His flinch is so infinitesimal I almost miss it. The guy is well-versed in masking his reactions. Maybe it’s the lawyer thing, or maybe it’s something else. Either way, his posture’s like someone soldered his spine erect.
Erect. There’s a word I like thinking about in the presence of James Bracelyn. Just for the hell of it, I lick my lips again.
His pupils dilate, but the rest of his expression doesn’t change. “Should I be alarmed you’ve spent time considering my underwear?”
“And your high school girlfriends,” I add, in case he missed that part. “It’s a game I play sometimes for entertainment.”
“Entertainment.” He says the word like it’s a foreign language.
“Entertainment,” I repeat. “Amusement, distraction, pleasure? Any of this ringing a bell for you?”
His eyes flicker on that last one, so I know he’s with me. Even though he doesn’t respond, he’s paying attention.
I sip my drink and glance around the swelling crowd. There’s a good mix of people I grew up with—Amber’s crowd, of course—and Sean’s culinary friends and prep school pals. There must be two hundred people here, plenty of whom I don’t know, which makes the game more fun.
“It’s a good way to keep yourself alert in dull meetings or events,” I explain, scanning the crowd. “Take that guy, for instance.”
James frowns. “That’s my cousin, Michael. I’d prefer not to take him anywhere, and I’d definitely prefer not to picture his underwear.”

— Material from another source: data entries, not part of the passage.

Funkelstein, L.; Lu, W.D.; Koch, B.; Mosier, C.; Toneff, T.; Taupenot, L.; O'Connor, D.T.; Reinheckel, T.; Peters, C.; Hook, V. Human cathepsin V protease participates in production of enkephalin and NPY neuropeptide neurotransmitters (2012), J. Biol. Chem., 287, 15232-15241.
Organisms: Homo sapiens
Protein: CTSV (O60911)
Natural substrates and products: neuropeptide Y + H2O -> ?; proenkephalin + H2O -> (Met)enkephalin + ?
Substrates and products: Boc-Gly-Lys-Arg-7-amido-4-methylcoumarin + H2O -> Boc-Gly-Lys-Arg + 7-amino-4-methylcoumarin; Z-Arg-Arg-7-amido-4-methylcoumarin + H2O -> Z-Arg-Arg + 7-amino-4-methylcoumarin; Z-Phe-Arg-7-amido-4-methylcoumarin + H2O -> Z-Phe-Arg + 7-amino-4-methylcoumarin
Function: metabolism (cathepsin V participates in the production of enkephalin and neuropeptide Y neurotransmitters in secretory vesicles)
Localisation: secretory vesicle
Source tissue: brain cortex; hippocampus; PC-12 cell; SK-N-MC cell
Subunits: x * 24000, mature enzyme, SDS-PAGE
Molecular weight: 24000 Da (x * 24000, mature enzyme, SDS-PAGE)
Names used: cathepsin V; CTSV (also known as CTSL2)

Keegan, P.M.; Wilder, C.L.; Platt, M.O. Tumor necrosis factor alpha stimulates cathepsin K and V activity via juxtacrine monocyte-endothelial cell signaling and JNK activation (2012), Mol. Cell. Biochem., 367, 65-72.
Organisms: Homo sapiens
Protein: CTSV (O60911)
Natural substrates and products: Elastin + H2O -> ?
Expression: up-regulated (tissue necrosis factor alpha increases cathepsin V expression and activity by 2fold. Tissue necrosis factor alpha and co-culturing with THP-1 monocytes stimulates a 460% increase in cathepsin V active enzyme)
Source tissue: aortic endothelial cell; macrophage; THP-1 cell
Subunits: x * 35000, SDS-PAGE
Molecular weight: 35000 Da (x * 35000, SDS-PAGE)

Wong, C.H.; Wu, Z.; Yu, Q. CTSL2 is a pro-apoptotic target of E2F1 and a modulator of histone deacetylase inhibitor and DNA damage-induced apoptosis (2014), Oncogene, 33, 1249-1257.
Organisms: Homo sapiens
Protein: CTSV (O60911)
Function: malfunction (RNAi-mediated depletion of the enzyme effectively abrogates ectopic E2F1-induced apoptosis, coupled with reduced lysosomal membrane permeabilization and mitochondrial membrane depolarization. Enzyme knockdown also inhibits apoptosis mediated by the endogenous E2F1 activated by DNA damage. Enzyme depletion in cancer cells results in inhibition of histone deacetylase inhibitor-induced apoptosis); physiological function (cathepsin like 2 is required for E2F1-induced apoptosis by engaging lysosomal membrane permeabilization. Its level also modulates the cellular sensitivity to histone deacetylase inhibitor)
Expression: up-regulated (E2F1 activates cathepsin like 2 gene promoter activity)
Localisation: lysosome
Source tissue: colon; colorectal cancer cell; HCT-116 cell; RKO cell; SW-620 cell
Names used: cathepsin L2; cathepsin like 2; cathepsin V

Novinec, M.; Pavsic, M.; Lenarcic, B. A simple and efficient protocol for the production of recombinant cathepsin V and other cysteine cathepsins in soluble form in Escherichia coli (2012), Protein Expr. Purif., 82, 1-5.
Organisms: Homo sapiens
Protein: CTSV (O60911)
Natural substrates and products: plasminogen + H2O -> ?
Substrates and products: benzyloxycarbonyl-Leu-Arg-7-amido-4-methylcoumarin + H2O -> benzyloxycarbonyl-Leu-Arg + 7-amino-4-methylcoumarin; benzyloxycarbonyl-Phe-Arg-7-amido-4-methylcoumarin + H2O -> benzyloxycarbonyl-Phe-Arg + 7-amino-4-methylcoumarin; benzyloxycarbonyl-Val-Val-Arg-7-amido-4-methylcoumarin + H2O -> benzyloxycarbonyl-Val-Val-Arg + 7-amino-4-methylcoumarin
Activators (+): the recombinant proenzyme is autocatalytically activated in vitro by incubation at pH 4.0 and 30°C
Inhibitors (-): E-64 (irreversible)
KM: 0.0024 mM for benzyloxycarbonyl-Val-Val-Arg-7-amido-4-methylcoumarin (in 0.1 M sodium acetate buffer pH 5.5 containing 2.5 mM dithiothreitol and 1 mM EDTA, at 25°C); 0.0044 mM for benzyloxycarbonyl-Phe-Arg-7-amido-4-methylcoumarin (in 0.1 M sodium acetate buffer pH 5.5 containing 2.5 mM dithiothreitol and 1 mM EDTA, at 25°C)
kcat: 19 s-1 for benzyloxycarbonyl-Val-Val-Arg-7-amido-4-methylcoumarin (in 0.1 M sodium acetate buffer pH 5.5 containing 2.5 mM dithiothreitol and 1 mM EDTA, at 25°C); 156 s-1 for benzyloxycarbonyl-Phe-Arg-7-amido-4-methylcoumarin (in 0.1 M sodium acetate buffer pH 5.5 containing 2.5 mM dithiothreitol and 1 mM EDTA, at 25°C)
kcat/KM: 7900 mM-1 s-1 for benzyloxycarbonyl-Val-Val-Arg-7-amido-4-methylcoumarin (in 0.1 M sodium acetate buffer pH 5.5 containing 2.5 mM dithiothreitol and 1 mM EDTA, at 25°C); 35000 mM-1 s-1 for benzyloxycarbonyl-Phe-Arg-7-amido-4-methylcoumarin (in 0.1 M sodium acetate buffer pH 5.5 containing 2.5 mM dithiothreitol and 1 mM EDTA, at 25°C)
Subunits: x * 37000, recombinant procathepsin V, SDS-PAGE
Molecular weight: 37000 Da (x * 37000, recombinant procathepsin V, SDS-PAGE)
Cloning: recombinant procathepsin V is expressed in soluble form in the cytoplasm of Escherichia coli Rosetta-gami B (DE3) pLysS cells
Purification: Ni-NTA column chromatography

Naumnik, W.; Ossolinska, M.; Plonska, I.; Chyczewska, E.; Niklinski, J. Endostatin and cathepsin-V in bronchoalveolar lavage fluid of patients with pulmonary sarcoidosis (2015), Adv. Exp. Med. Biol., 833, 55-61 .
Organisms: Homo sapiens
Protein: CTSV (O60911)
Function: malfunction (lack of cathepsins prevent the development of lung granulomas in a mouse model of Besnier-Boeck-Schaumann (BBS) disease, sarcoidosis. Cathepsin V (Cath V) in bronchoalveolar lavage fluid (BALF) in humans); metabolism (cathepsin V and endostatin may represent an index of pulmonary sarcoidosis activity)
Source tissue: bronchoalveolar lavage fluid (from healthy subjects and Besnier-Boeck-Schaumann (BBS) disease patients, the latter show decreased cathepsin V concentrations, while contents of endostatin, an inhibitor of lung epithelial cells, are increased); lung
Names used: cathepsin-V

Homma, T.; Kageyama, S.; Nishikawa, A.; Nagata, K. Melanosome degradation in epidermal keratinocytes related to lysosomal protease cathepsin V (2018), Biochem. Biophys. Res. Commun., 500, 339-343 .
Organisms: Homo sapiens
Protein: CTSV (O60911) (Japanese subjects)
Inhibitors (-): leupeptin
Function: malfunction (melanosome degradation is suppressed in CTSV knockdown cells. Inhibition of CTSV expression increases melanosome accumulation in HaCaT keratinocytes. The rate of melanosome degradation is reduced in CTSV knockdown keratinocytes); physiological function (enzyme cathepsin V (CTSV) is involved in melanosome degradation in the keratinocytes derived from lightcolored skin. It is one of the factors regulating pigmentation)
Localisation: lysosome; melanosome
Source tissue: epidermis; keratinocyte; melanoma cell; skin (CTSV is highly expressed across the entire epidermis in normal skin. But CTSV expression levels are lower in the basal layer than those in the stratum corneum side in the hyperpigmented region)
Variants: siRNA knockdown of CTSV in keratinocytes. Inhibition of CTSV expression increases melanosome accumulation in HaCaT keratinocytes. The rate of melanosome degradation is reduced in CTSV knockdown keratinocytes
Names used: cathepsin V; CTSV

“All right.” I keep scanning until I land on a guy who bears no resemblance to any Bracelyn I’ve met. I’m pretty sure he’s Amber’s uncle, and he’s leaning against a tree drinking a beer. “That guy.” I nod and study him. “First girlfriend was named Karen, and he wears tighty-whities that get so frayed his wife has to sneak them out of his drawer and buy him new ones.”
James lifts an eyebrow. “His wife, Karen?”
“Of course not. He’s not the sort of guy to marry his first love.” Of this detail I’m sure. I know men. Pretty sure I’ve got the underwear right, too.
James is studying me like this is either the weirdest or most intriguing first conversation he’s ever had. My money’s on the for
mer.
But he’s sticking around instead of wandering off where his brothers have clustered near a buffet table, so I keep going.
“That woman over there.” I nod toward a grandmotherly sort with a salt-and-pepper perm and a glass of seltzer water in her hand. Mrs. Angela Percy, retired teacher and the town’s biggest busybody. “If you didn’t take time to watch her, you’d go with something obvious like Floyd for the boyfriend and parachute granny panties. But you see the way she’s checking out Brandon Brown’s ass?”
James gives his trademark curt nod. “Certainly.”
“Oh, look—she’s going in for the pinch.”
James winces. “I happen to know she spent months pestering Bree’s fiancé to disrobe for a charity calendar.”
“Exactly. She’s a badass.” I’d like to be her when I grow up.
I sip my drink again as James signals a roving bartender for another. Mine’s not even half gone, but his is empty. I file that away in my brain, wondering if there’s a reason he’s hitting the sauce hard.
“So, the older woman,” I continue. “Mrs. Percy. You’re going with Rafael or Javier for the boyfriend and maybe a red lace thong?”
He frowns. “Is it appropriate to speculate about the undergarments of senior citizens?”
Before I can answer, Mrs. Percy turns and flashes a salacious smile at me. She makes a gesture I think is the universal sign for blowjob, or maybe she’s choking.